Certain individual rights are guaranteed through the U.S. Constitution, but also come with duties. Freedom of speech is guaranteed, but you cannot yell fire in a crowded theater.
Rights provide a framework for structure of government and other laws as no right can be taken away or violated by any statues, ordinances, or court decisions.
The Right of Privacy has two components.
First is right to be secure against unreasonable searches and seizures by the government, as given by the fourth amendment. If your home is searched without a warrant, anything found can be excluded as evidence.
Second aspect is protection against intrusions by others your private life is not subject to public scrutiny when you are a private citizen.
These two components have many interpretations, often found in statutes that give privacy according to certain conduct.
Banks can't give out customer's bank information except to law enforcement agencies conducting investigations.
Family Educational Rights and Privacy Act of 1974 (FERPA, also known as the Buckley Amendment) keeps colleges/universities from giving out student's grades without the student's permission.
Privacy protection also goes to credit information and SSN.
Technology creates new situations that require the application of new rules of law.
Technology changes how we interact, and therefore, new rules of law have developed to protect our rights.
Business today is conducted electronically, but we still expect communications to be private.
Law has stepped in to reestablish the right of privacy still exists even in these technologically non-private circumstances
Some laws now make it a crime and a breach of privacy to engage in such interceptions of communications.
61% of professional service firms do Google searches on job candidates.
50% of professional services hired by employers to do background checks use Google.
Advice to college students is to be careful what you post.

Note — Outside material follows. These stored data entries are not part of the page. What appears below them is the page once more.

Pyridoxal phosphate biosynthesis in Steroidobacter denitrificans DSM 18526

Genome GCF_001579945.1 (Gammaproteobacteria); 4 of 8 orthologous groups present.

- dxs, Deoxyxylulose-5-phosphate synthase (COG1154; EC 2.2.1.7): ACG33_RS10455 (WP_066921002.1, 626 aa)
- pdxA, 4-hydroxy-L-threonine phosphate dehydrogenase PdxA (COG1995; EC 1.1.1.262): ACG33_RS06265 (WP_066919637.1, 342 aa)
- pdxJ, Pyridoxine 5'-phosphate synthase PdxJ (COG0854; EC 2.6.99.2): ACG33_RS09360 (WP_066920641.1, 250 aa)
- pdxH, Pyridoxine/pyridoxamine 5'-phosphate oxidase (COG0259; EC 1.4.3.5): ACG33_RS03225 (WP_083536396.1, 223 aa)
Not found in this genome: PdxB (COG1052), pdxK (COG2240), SNZ1 (COG0214), SNZ2 (COG0311)
Pyridoxal phosphate biosynthesis in Promethearchaeota archaeon bin132

Genome GCA_020343655.1 (Asgardarchaeota); 1 of 8 orthologous groups present.

- PdxB, 4-phosphoerythronate dehydrogenase (COG1052; EC 1.1.1.290): JSV23_11050 (UCD01395.1, 377 aa)
Not found in this genome: dxs (COG1154), pdxA (COG1995), pdxJ (COG0854), pdxK (COG2240), pdxH (COG0259), SNZ1 (COG0214), SNZ2 (COG0311)
Organism: Aureibaculum algae 10Alg 115, genome GCF_006065315.1 (Bacteroidota); 4 of 8 orthologous groups of one pathway present.

- dxs, Deoxyxylulose-5-phosphate synthase (COG1154; EC 2.2.1.7): FF125_RS20815 (WP_138952004.1, 592 aa)
- pdxA, 4-hydroxy-L-threonine phosphate dehydrogenase PdxA (COG1995; EC 1.1.1.262): FF125_RS01425 (WP_138948114.1, 345 aa)
- pdxJ, Pyridoxine 5'-phosphate synthase PdxJ (COG0854; EC 2.6.99.2): FF125_RS03170 (WP_138948417.1, 237 aa)
- pdxH, Pyridoxine/pyridoxamine 5'-phosphate oxidase (COG0259; EC 1.4.3.5): FF125_RS16720 (WP_138950859.1, 215 aa)
Not found in this genome: PdxB (COG1052), pdxK (COG2240), SNZ1 (COG0214), SNZ2 (COG0311)

Pathway or system: Pyridoxal phosphate biosynthesis.
Pyridoxal phosphate biosynthesis in Maricaulis maris MCS10

Genome GCF_000014745.1 (Alphaproteobacteria); 5 of 8 orthologous groups present.

- dxs, Deoxyxylulose-5-phosphate synthase (COG1154; EC 2.2.1.7): MMAR10_RS04395 (WP_011642789.1, 643 aa)
- pdxA, 4-hydroxy-L-threonine phosphate dehydrogenase PdxA (COG1995; EC 1.1.1.262): MMAR10_RS06360 (WP_011643162.1, 340 aa)
- pdxJ, Pyridoxine 5'-phosphate synthase PdxJ (COG0854; EC 2.6.99.2): MMAR10_RS08160 (WP_011643512.1, 247 aa)
- pdxK, Pyridoxal/pyridoxine/pyridoxamine kinase (COG2240; EC 2.7.1.35): MMAR10_RS14850 (WP_011644806.1, 291 aa)
- pdxH, Pyridoxine/pyridoxamine 5'-phosphate oxidase (COG0259; EC 1.4.3.5): MMAR10_RS04445 (WP_011642797.1, 222 aa)
Not found in this genome: PdxB (COG1052), SNZ1 (COG0214), SNZ2 (COG0311)
A KEGG organism pathway
Organism: Stutzerimonas decontaminans (Prokaryotes > Bacteria > other Gammaproteobacteria > Stutzerimonas)

## Reaction sequence 1
Step 1: Sulfur-carrier protein => Adenylyl-[sulfur-carrier protein]. Reaction R07459. No gene of this genome is placed on this step.
Step 2: Adenylyl-[sulfur-carrier protein] => Thiocarboxy-[sulfur-carrier protein]. [Enzyme]-S-sulfanylcysteine + Adenylyl-[sulfur-carrier protein] + Reduced acceptor <=> AMP + Thiocarboxy-[sulfur-carrier protein] + [Enzyme]-cysteine + Acceptor (R07461, EC 2.8.1.4). Catalysed by tRNA uracil 4-sulfurtransferase: UIB01_19895.
Step 3: New starting compound: Glycine => Iminoglycine. Glycine + Oxygen <=> Iminoglycine + Hydrogen peroxide (R07463, EC 1.4.3.19). Catalysed by glycine oxidase: UIB01_04350.
Step 4: 1-Deoxy-D-xylulose 5-phosphate + Iminoglycine + Thiocarboxy-[sulfur-carrier protein] => 2-[(2R,5Z)-2-Carboxy-4-methylthiazol-5(2H)-ylidene]ethyl phosphate. 1-Deoxy-D-xylulose 5-phosphate + Iminoglycine + Thiocarboxy-[sulfur-carrier protein] <=> 2-[(2R,5Z)-2-Carboxy-4-methylthiazol-5(2H)-ylidene]ethyl phosphate + Sulfur-carrier protein + 2 H2O (R10247, EC 2.8.1.10). Catalysed by thiazole synthase: UIB01_01325.
Step 5: 2-[(2R,5Z)-2-Carboxy-4-methylthiazol-5(2H)-ylidene]ethyl phosphate => 2-(2-Carboxy-4-methylthiazol-5-yl)ethyl phosphate. Reaction R09977. No gene of this genome is placed on this step.
Step 6: New starting compound: Aminoimidazole ribotide => 4-Amino-2-methyl-5-(phosphooxymethyl)pyrimidine. Aminoimidazole ribotide + S-Adenosyl-L-methionine <=> 4-Amino-2-methyl-5-(phosphooxymethyl)pyrimidine + 5'-Deoxyadenosine + L-Methionine + Formate + CO (R03472, EC 4.1.99.17). Catalysed by phosphomethylpyrimidine synthase: UIB01_02135.
Step 7: 4-Amino-2-methyl-5-(phosphooxymethyl)pyrimidine => 4-Amino-5-hydroxymethyl-2-methylpyrimidine diphosphate. ATP + 4-Amino-2-methyl-5-(phosphooxymethyl)pyrimidine <=> ADP + 4-Amino-5-hydroxymethyl-2-methylpyrimidine diphosphate (R04509, EC 2.7.4.7). Catalysed by hydroxymethylpyrimidine/phosphomethylpyrimidine kinase: UIB01_02440.
Step 8: 4-Amino-5-hydroxymethyl-2-methylpyrimidine diphosphate + 2-(2-Carboxy-4-methylthiazol-5-yl)ethyl phosphate => Thiamin monophosphate. 4-Amino-5-hydroxymethyl-2-methylpyrimidine diphosphate + 2-(2-Carboxy-4-methylthiazol-5-yl)ethyl phosphate <=> Thiamin monophosphate + Diphosphate + CO2 (R10712, EC 2.5.1.3). Catalysed by thiamine-phosphate pyrophosphorylase: UIB01_02435.
Step 9: Thiamin monophosphate => Thiamin diphosphate. ATP + Thiamin monophosphate <=> ADP + Thiamin diphosphate (R00617, EC 2.7.4.16). Catalysed by thiamine-monophosphate kinase: UIB01_17950.

## Reaction sequence 2
Step 1: 5-(2-Hydroxyethyl)-4-methylthiazole => 4-Methyl-5-(2-phosphooxyethyl)thiazole. Reaction R04448. No gene of this genome is placed on this step.
Step 2: New starting compound: 4-Amino-5-hydroxymethyl-2-methylpyrimidine => 4-Amino-2-methyl-5-(phosphooxymethyl)pyrimidine. ATP + 4-Amino-5-hydroxymethyl-2-methylpyrimidine <=> ADP + 4-Amino-2-methyl-5-(phosphooxymethyl)pyrimidine (R03471, EC 2.7.1.49). Catalysed by hydroxymethylpyrimidine/phosphomethylpyrimidine kinase: UIB01_02440.
Step 3: 4-Amino-2-methyl-5-(phosphooxymethyl)pyrimidine => 4-Amino-5-hydroxymethyl-2-methylpyrimidine diphosphate. Reaction R04509 (UIB01_02440), as in step 7 of reaction sequence 1.
Step 4: 4-Amino-5-hydroxymethyl-2-methylpyrimidine diphosphate + 4-Methyl-5-(2-phosphooxyethyl)thiazole => Thiamin monophosphate. 4-Amino-5-hydroxymethyl-2-methylpyrimidine diphosphate + 4-Methyl-5-(2-phosphooxyethyl)thiazole <=> Diphosphate + Thiamin monophosphate (R03223, EC 2.5.1.3). Catalysed by thiamine-phosphate pyrophosphorylase: UIB01_02435.

## Further reactions
Thiamin monophosphate => Thiamine. Thiamin monophosphate + H2O <=> Thiamine + Orthophosphate (R02135, EC 3.1.3.100). Catalysed by ribosome biogenesis GTPase / thiamine phosphate phosphatase: UIB01_02245.
Thiamin diphosphate => Thiamin monophosphate. Thiamin diphosphate + H2O <=> Thiamin monophosphate + Orthophosphate (R00615, EC 3.6.1.-). Catalysed by ribosome biogenesis GTPase / thiamine phosphate phosphatase: UIB01_02245.
Thiamin diphosphate => Thiamin triphosphate. Thiamin diphosphate + ADP <=> Thiamin triphosphate + AMP (R11319, EC 2.7.4.3). Catalysed by adenylate kinase: UIB01_07315.
D-Glyceraldehyde 3-phosphate + Pyruvate => 1-Deoxy-D-xylulose 5-phosphate. Pyruvate + D-Glyceraldehyde 3-phosphate <=> 1-Deoxy-D-xylulose 5-phosphate + CO2 (R05636, EC 2.2.1.7). Catalysed by 1-deoxy-D-xylulose-5-phosphate synthase: UIB01_02655.
[Enzyme]-cysteine + L-Cysteine => [Enzyme]-S-sulfanylcysteine. [Enzyme]-cysteine + L-Cysteine <=> [Enzyme]-S-sulfanylcysteine + L-Alanine (R07460, EC 2.8.1.7). Catalysed by cysteine desulfurase: UIB01_05830.

This pathway is Thiamine metabolism - Stutzerimonas decontaminans.
KEGG pathway pstu00730
Class: Metabolism > Metabolism of cofactors and vitamins
Pathway: Exopolysaccharide biosynthesis - Pacificitalea manganoxidans
KEGG pathway cmag00543
Organism: Pacificitalea manganoxidans (Prokaryotes > Bacteria > Alphaproteobacteria > Pacificitalea)
Class: Metabolism > Glycan biosynthesis and metabolism

[Genes]
- CBW24_00475: colanic acid biosynthesis glycosyltransferase WcaI [K03208]
- CBW24_06300: serine O-acetyltransferase [K00640; EC 2.3.1.30]
- CBW24_17930: hypothetical protein [K16568]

It may not seem controversial now, but could haunt them later when beginning professional carreers.
There are several layers of law enacted at different levels of government to provide the framework for business and personal rights and duties.
Basis for all law is constitutional law.
Constitutional law is the branch of law based on the constitution for a particular level of government.
Based on constitution a body of principles that establishes the structure of a government and the relationship of the government to the people who are governed.
Constitution is a combination of written document and practices and customs that develop over time.
Two constitutions are in force in each state: federal constitution and state constitution.
Statutory law is legislative acts declaring, commanding or prohibiting something. Both Congress and state legislatures enact statutory law.
Examples of congressional legislative include enactment of Securities Act of 1933, Sherman Antitrust Act, bankruptcy laws, consumer credit protection provisions.
Examples at state level are statutes that govern creation fo corporations, probate of wills, and transfer of title to property.
In addition to federal and state legislatures, all cities, counties, and other governmental subdivisions have some power to adopt ordinances within their sphere of operation.
Examples of these are traffic laws, zoning laws, pet and bicycle licensing laws.
Administrative Regulations are rules made by state and federal administrative agencies
These regulations generally have the force of statutes.
Private laws are rules and regulations parties agree to as part of their contractual relationships.
Examples are rules landlords set for tenants on parking, laundry room use, pets, etc.; employers for employees use of work computers, posting pictures and information on bulletin boards, etc.; homeowners associations on landscaping to the color of your house.
Case law is law that includes principles that are expressed for the first time in court decisions.
When a new question or problem is decided by case law it becomes a precedent (a decision of a court that stands as the law for a particular problem in the future).
Stare decisis (let the decision stand) is the principle that the decision of a court should serve as a guide or precedent and control the decision of a similar case in the future.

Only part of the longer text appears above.